Besides induction of cell cycle arrest, artemisinin can also inhibit tumor cell proliferation via induction of apoptosis (25–27). Studies have shown that artemisinin can activate the p53-dependent and p53-independent apoptotic pathway (28–30), and that active oxygen has a crucial role in artemisinin-induced apoptosis (31). When reacting with iron, artemisinin produces large amounts of free radicals (32). Increases in intracellular ROS lead to the opening of the mitochondrial permeability transition pore (MPT), thus increasing the mitochondrial membrane permeability, resulting in a reduction of the Δψm. ROS can trigger and accelerate the opening of the MPT, which in turn promotes the generation of ROS (33,34). This feedback mechanism leads to a self-amplifying effect of ROS; thus, the opening of the MPT triggers an irreversible decrease of Δψm, leading to cell apoptosis. The present study found that artemisinin can induce the generation of ROS in GBC-SD and NOZ cells, along with the collapse of Δψm and activation of caspase-3, a key executioner of apoptosis. These results demonstrated that artemisinin exerts its anti-cancer effects by activating the ROS-mediated mitochondrial apoptotic pathway.

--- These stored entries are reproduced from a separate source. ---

# Arginine biosynthesis - Paracoccidioides lutzii Pb01
KEGG pathway pbl00220
Organism: Paracoccidioides lutzii Pb01 (Eukaryotes > Fungi > Ascomycetes > Eurotiomycetes)
Only part of this genome's gene assignments is listed here.
Class: Metabolism > Amino acid metabolism

Arginine biosynthesis, ornithine => arginine (module M00844, complete in this genome):
Step 1: Carbamoyl phosphate + L-Ornithine => L-Citrulline. Carbamoyl phosphate + L-Ornithine <=> Orthophosphate + L-Citrulline (R01398, EC 2.1.3.3). Catalysed by ornithine carbamoyltransferase: PAAG_07601.
Step 2: L-Citrulline + L-Aspartate => N-(L-Arginino)succinate. ATP + L-Citrulline + L-Aspartate <=> AMP + Diphosphate + N-(L-Arginino)succinate (R01954, EC 6.3.4.5). Catalysed by argininosuccinate synthase: PAAG_07114.
Step 3: N-(L-Arginino)succinate => L-Arginine + Fumarate. N-(L-Arginino)succinate <=> Fumarate + L-Arginine (R01086, EC 4.3.2.1). Catalysed by argininosuccinate lyase: PAAG_06407 (PAAG_12223), PAAG_12224.

Ornithine biosynthesis, glutamate => ornithine (module M00028, partly present):
Step 1: L-Glutamate => N-Acetyl-L-glutamate. Acetyl-CoA + L-Glutamate <=> CoA + N-Acetyl-L-glutamate (R00259, EC 2.3.1.1). Catalysed by amino-acid N-acetyltransferase: PAAG_03705; glutamate N-acetyltransferase / amino-acid N-acetyltransferase: PAAG_07327.
Step 2: N-Acetyl-L-glutamate => N-Acetyl-L-glutamate 5-phosphate. ATP + N-Acetyl-L-glutamate <=> ADP + N-Acetyl-L-glutamate 5-phosphate (R02649, EC 2.7.2.8). Catalysed by N-acetyl-gamma-glutamyl-phosphate reductase / acetylglutamate kinase: PAAG_04528.
Step 3: N-Acetyl-L-glutamate 5-phosphate => N-Acetyl-L-glutamate 5-semialdehyde. N-Acetyl-L-glutamate 5-semialdehyde + Orthophosphate + NADP+ <=> N-Acetyl-L-glutamate 5-phosphate + NADPH + H+ (R03443, EC 1.2.1.38). Catalysed by N-acetyl-gamma-glutamyl-phosphate reductase / acetylglutamate kinase: PAAG_04528.
Step 4: N-Acetyl-L-glutamate 5-semialdehyde => N-Acetylornithine. N-Acetylornithine + 2-Oxoglutarate <=> N-Acetyl-L-glutamate 5-semialdehyde + L-Glutamate (R02283, EC 2.6.1.11). Catalysed by acetylornithine aminotransferase: PAAG_06217.
Step 5: N-Acetylornithine => L-Ornithine. N-Acetylornithine + H2O <=> Acetate + L-Ornithine (R00669, EC 3.5.1.16). Catalysed by acetylornithine deacetylase: PAAG_00768. Alternatively: N-Acetylornithine + L-Glutamate <=> L-Ornithine + N-Acetyl-L-glutamate (R02282, EC 2.3.1.35). Catalysed by glutamate N-acetyltransferase / amino-acid N-acetyltransferase: PAAG_07327.

Ornithine-ammonia cycle (module M00978, partly present):
Step 1: Ammonia => L-Glutamine. ATP + L-Glutamate + Ammonia <=> ADP + Orthophosphate + L-Glutamine (R00253, EC 6.3.1.2). Catalysed by glutamine synthetase: PAAG_04525, PAAG_07003.
Step 2: L-Glutamine => Carbamoyl phosphate. 2 ATP + L-Glutamine + HCO3- + H2O <=> 2 ADP + Orthophosphate + L-Glutamate + Carbamoyl phosphate (R00575, EC 6.3.5.5). Catalysed by carbamoyl-phosphate synthase large subunit: PAAG_04686; carbamoyl-phosphate synthase small subunit: PAAG_00394; carbamoyl-phosphate synthase / aspartate carbamoyltransferase: PAAG_05242.
Step 3: Carbamoyl phosphate => L-Citrulline. Reaction R01398 (PAAG_07601), as in step 1 of module M00844.
Step 4: L-Citrulline => N-(L-Arginino)succinate. Reaction R01954 (PAAG_07114), as in step 2 of module M00844.
Step 5: N-(L-Arginino)succinate => L-Arginine. Reaction R01086 (PAAG_06407, PAAG_12224), as in step 3 of module M00844.
Step 6: L-Arginine => CO2 + Ammonia. Reaction R13308. No gene of this genome is placed on this step.

Further reactions:
N-Acetyl-L-citrulline => L-Citrulline. N-Acetyl-L-citrulline + H2O <=> Acetate + L-Citrulline (R09107, EC 3.5.1.16). Catalysed by acetylornithine deacetylase: PAAG_00768.
L-Arginine => L-Ornithine + Urea. L-Arginine + H2O <=> L-Ornithine + Urea (R00551, EC 3.5.3.1). Catalysed by arginase: PAAG_01969.
L-Glutamate <=> Ammonia. L-Glutamate + NAD+ + H2O <=> 2-Oxoglutarate + Ammonia + NADH + H+ (R00243, EC 1.4.1.2). Catalysed by glutamate dehydrogenase: PAAG_01002.
L-Glutamate <=> Ammonia. L-Glutamate + NADP+ + H2O <=> 2-Oxoglutarate + Ammonia + NADPH + H+ (R00248, EC 1.4.1.4). Catalysed by glutamate dehydrogenase (NADP+): PAAG_07689.
L-Glutamine => Ammonia. L-Glutamine + H2O <=> L-Glutamate + Ammonia (R00256, EC 6.3.5.5). Catalysed by carbamoyl-phosphate synthase large subunit: PAAG_04686; carbamoyl-phosphate synthase small subunit: PAAG_00394; carbamoyl-phosphate synthase / aspartate carbamoyltransferase: PAAG_05242.
Urea <=> Urea-1-carboxylate. ATP + Urea + HCO3- <=> ADP + Orthophosphate + Urea-1-carboxylate (R00774, EC 6.3.4.6). Catalysed by urea/guanidine carboxylase: PAAG_02163.
Urea => Ammonia + HCO3-. Urea + 2 H2O <=> HCO3- + 2 Ammonia (R13420, EC 3.5.1.5). Catalysed by urease: PAAG_00954.
2-Oxoglutarate => L-Glutamate. L-Alanine + 2-Oxoglutarate <=> Pyruvate + L-Glutamate (R00258, EC 2.6.1.2). Catalysed by alanine transaminase: PAAG_08207.
2-Oxoglutarate => L-Glutamate. L-Aspartate + 2-Oxoglutarate <=> Oxaloacetate + L-Glutamate (R00355, EC 2.6.1.1). Catalysed by aspartate aminotransferase, cytoplasmic: PAAG_01144, PAAG_06506; aspartate aminotransferase, mitochondrial: PAAG_02603.

Modules complete in this genome:
Arginine biosynthesis, ornithine => arginine (M00844)
Or2a54
Organism: Mus musculus (translated from human by orthology)
Evidence: text mining, prediction, high-throughput screens or automatic expansion of pathway diagrams; not curated as such by hand
Identifier: Q8VFS5

Text-mined or predicted regulation:
Transcription factors without a cited paper, each regulates transcription of Or2a54: Ctcf [PAZAR, DoRothEA confidence D]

In conclusion, the present study showed that artemisinin can inhibit the proliferation of GBC-SD and NOZ cells by generating ROS. It also triggers G1-phase arrest through upregulation of p16 protein expression and downregulation of CDK4 and cyclin D1 expression, as well as downregulation of ERK1/2. The ROS generated by artemisinin activate mitochondrial-mediated apoptosis. All of these findings suggested that artemisinin may be used as a novel drug for gallbladder cancer, which is facilitated by its previous approval for pharmaceutical use.